Now, we tend to think of digital cameras as a fairly new technology, but that fall day that I am talking about was in October of 1969. Within a year, Bell Labs had created a video camera using Smith and Boyle's new semiconductor. Their idea was to create a very simple device that could be used in a video telephone, but they soon had created a camera that was good enough for broadcast TV work. It wasn't until the late 1990s though that the quality from these image sensors had gotten good enough for still photography work. A still photo requires far more pixels than a standard-definition video image.
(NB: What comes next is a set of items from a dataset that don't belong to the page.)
# Protein homeostasis > ubiquitin-proteasome system > ubiquitin-fold protein conjugation > MUB conjugation

Organism: Physcomitrium patens
Source: MapMan bin assignment (MapMan store resource 542)

Protein homeostasis > ubiquitin-proteasome system > ubiquitin-fold protein conjugation > MUB conjugation > ubiquitin-fold protein (MUB) (3):
- pp3c16_17370v3.1
- pp3c5_20870v3.1
- pp3c6_11400v3.1

Protein homeostasis > ubiquitin-proteasome system > ubiquitin-fold protein conjugation > MUB conjugation > conjugation E2 protein (7):
pp3c14_21480v3.1, pp3c14_23460v3.1, pp3c14_24450v3.1, pp3c17_19310v3.1, pp3c23_500v3.1, pp3c24_130v3.1, pp3c8_1130v3.1

Identifier: 19.2.2.5
Parent terms: is a Protein homeostasis > ubiquitin-proteasome system > ubiquitin-fold protein conjugation
Child terms with annotated genes: Protein homeostasis > ubiquitin-proteasome system > ubiquitin-fold protein conjugation > MUB conjugation > ubiquitin-fold protein (MUB) (3); Protein homeostasis > ubiquitin-proteasome system > ubiquitin-fold protein conjugation > MUB conjugation > conjugation E2 protein (7)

Smith and Boyle's design exploited something called the photoelectric effect, which is a property that some metals have. If you put an electrical charge on these types of metals, they will release some of that charge when they're exposed to light. As more light hits the metal, more charge gets released. After the light exposure, you can measure the charge that's left on the metal and know how much light struck the surface during the exposure. This is what the sensor in your camera does. There is a little piece of metal for every pixel in the resulting image.
Each piece of metal is called a photo site and after you take your shot, the camera measures the voltage at each photo site to determine the overall light levels. Now these are very, very weak voltages that we are talking about, so before the image data from the chip can be interpreted and processed, it needs to be amplified. Once it's boosted up to a reasonable level, the data can be processed into a final color image. Now when you increase the ISO on your camera, all you're doing is turning up that level of amplification. And just as turning up the volume knob or amplification on your stereo lets you hear quieter sounds in the music that you are listening to, turning up the ISO or amplification on your image sensor lets you see the lower light levels.
Now because the sensor becomes effectively more responsive, it doesn't require as long to gather a given amount of light. This means that as a light levels drop, if you raise the ISO on your camera, you don't have to suffer slower shutter speeds. This can be critical for freezing motion or preventing handheld shake. Now there is a price to pay for this. As you turn up the volume on your stereo, you can hear more static and hiss in the music that you are listening to, because as you increase amplification, you are not just increasing the recorded music, you are also increasing all sorts of electrical noise that's caused by the circuitry in the hardware and cosmic rays flying by and other electrical fields in the area.
Same thing is true on your camera. As you increase ISO, you amplify the signal coming from the sensor, but you also amplify any noise that has found its way into the electronics. This noise appears in your image's speckly patterns. There are three kinds of noise that can appear in an image. There is luminance noise. This is simply changes and brightness from pixel to pixel, and this noise appears roughly akin to film grain. It can actually be attractive because it can lend texture and atmosphere to an image. There is chromatic noise, or chrominance noise.
This is a change in color from place to place in your image. Chromatic noise can appear as colored specks or even big colored splotches. It's a pretty ugly kind of noise and it looks more like a digital artifact than luminance noise does. Both of these types of noise will get worse as you increase ISO. Now there is a third type of noise that can develop as your shutter speeds get longer. With a longer shutter speed, the pixels on the sensor can get stuck on, and end up appearing as bright specks in your final image. This is referred to as stuck-pixel noise or long-exposure noise. As we'll see later, your camera might have built- in features for dealing with this.
Noise is difficult to remove from a final image and when you do employ a noise- reduction process, you usually suffer a sharpness penalty. So as a low-light shooter--that is, as somebody who shoots at high ISOs with long shutter speeds--noise will be a major concern for you, and we'll be looking in detail at how to factor noise concerns into your process when you're working in low light.